Kommende Trends in der Disaster Recovery für Data Lakes

Emerging trends in disaster recovery for data lakes

Immer mehr Unternehmen gehen dazu über, ihre großen und stetig wachsenden Datenvolumen in Data Lakes abzulegen, statt sie auf verschiedene Silos zu verteilen. Diese Methode bietet zahlreiche Vorteile für den Zugriff und die Verwaltung – und auch in puncto IT-Sicherheit und Compliance. Unser Partner WANdisco trägt mit seinen Lösungen stark dazu bei. Im Interview spricht Katherine Sheehan, Senior Solutions Architect bei WANdisco, über aktuelle Trends in den Bereichen Disaster Recovery und Hochverfügbarkeit für On-Premise- und Cloud Hadoop Data-Lake-Implementierungen.

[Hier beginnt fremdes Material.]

mannitol biosynthesis

Organism: Ricinus communis
Source: CastorbeanCyc enzyme list, placed on PMN pathways by enzyme name (computationally predicted pathway/genome database)

Identifier: PWY-3881
Pathway class: Alditol Biosynthesis
Evidence in the reference record: computational

Summary (from the reference record of this pathway):
Mannitol, a six carbon polyol, is the most widely distributed sugar alcohol in nature and has been reported in more than 100 species of vascular plants. Mannitol is known as a 'compatible solute' because its accumulation does not interfere with normal metabolism. High compatible solute concentrations prevent loss of water or balance salt accumulation; however protection may also occur at concentrations too low for significant osmotic effects. It has been suggested that sugar alcohols, because of their water-like hydroxyl groups, may mimic the structure of water and maintain an artificial sphere of hydration around macromolecules. They have also been postulated as scavengers of activated oxygen species preventing peroxidation of lipids and resulting cell damage. In plants, mannitol comprises a significant portion of the soluble carbohydrates in many species. Mannitol synthesis occurs simultaneously with either sucrose synthesis or with raffinose saccharide synthesis. To date no plants have been found that only produce mannitol. Mannitol is a major photosynthetic product and form of transportable carbohydrate comprising 10 to 60% of the soluble carbohydrates. Additionally, mannitol-producing plants exhibit a high degree of salt tolerance. In higher plants, mannitol biosynthesis occurs via the isomerization of fructose-6-phosphate to mannose-6-phosphate which is in turn converted to mannitol-1-phosphate by the NADPH-dependent mannose-6-phosphate reductase, M6PR. The final step of conversion of mannitol-1-phosphate to mannitol is irreversible. Interestingly, transgenic Arabidopsis plants overexpressing Apium graveolens M6PR were shown to produce mannitol but also a mannitol-derivative: 1-O-β-D-glucopyranosyl-D-mannitol (GPM), one of two constituents of the industrial sweetener isomalt. Incidentally, these transgenic plants were also shown to have increased salt-tolerance without any observed phenotypical defects.

Steps:
1. β-D-fructofuranose 6-phosphate <=> D-mannopyranose 6-phosphate (EC 5.3.1.8; MANNPISOM-RXN)
   enzyme: mannose-6-phosphate isomerase, encoded by 29980.T000001, 30066.T000012
2. D-mannopyranose 6-phosphate + NADPH + H+ => NADP+ + D-mannitol 1-phosphate (EC 1.1.1.224; MANNOSE-6-PHOSPHATE-6-REDUCTASE-RXN)
   enzyme: mannose 6-phosphate reductase, encoded by 30131.T000292
3. H2O + D-mannitol 1-phosphate => phosphate + D-mannitol (EC 3.1.3.22; MANNITOL-1-PHOSPHATASE-RXN)
   enzyme: mannitol-1-phosphatase, encoded by 30147.T000088

Genes (4): 29980.T000001, 30066.T000012, 30131.T000292, 30147.T000088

In den letzten Jahren haben wir gesehen, wie sich Hadoop entwickelt hat und die Akzeptanz der Unternehmen steigt. Wie wirkt sich das auf Disaster-Recovery- und Hochverfügbarkeitsstrategien aus?

Wenn es um Hadoop-Workloads geht, ist klar, dass die Objektspeicherung die Zukunft ist – und der Gartner Hype Cycle prognostiziert für das Data Management in den nächsten Jahren eine massiv zunehmende Akzeptanz von Hadoop in der Cloud. Derzeit nutzt eine Vielzahl von Unternehmen allerdings noch On-Premises Hadoop-Implementierungen für den täglichen Betrieb, so dass die Entwicklung zur Cloud eher schrittweise vonstattengeht.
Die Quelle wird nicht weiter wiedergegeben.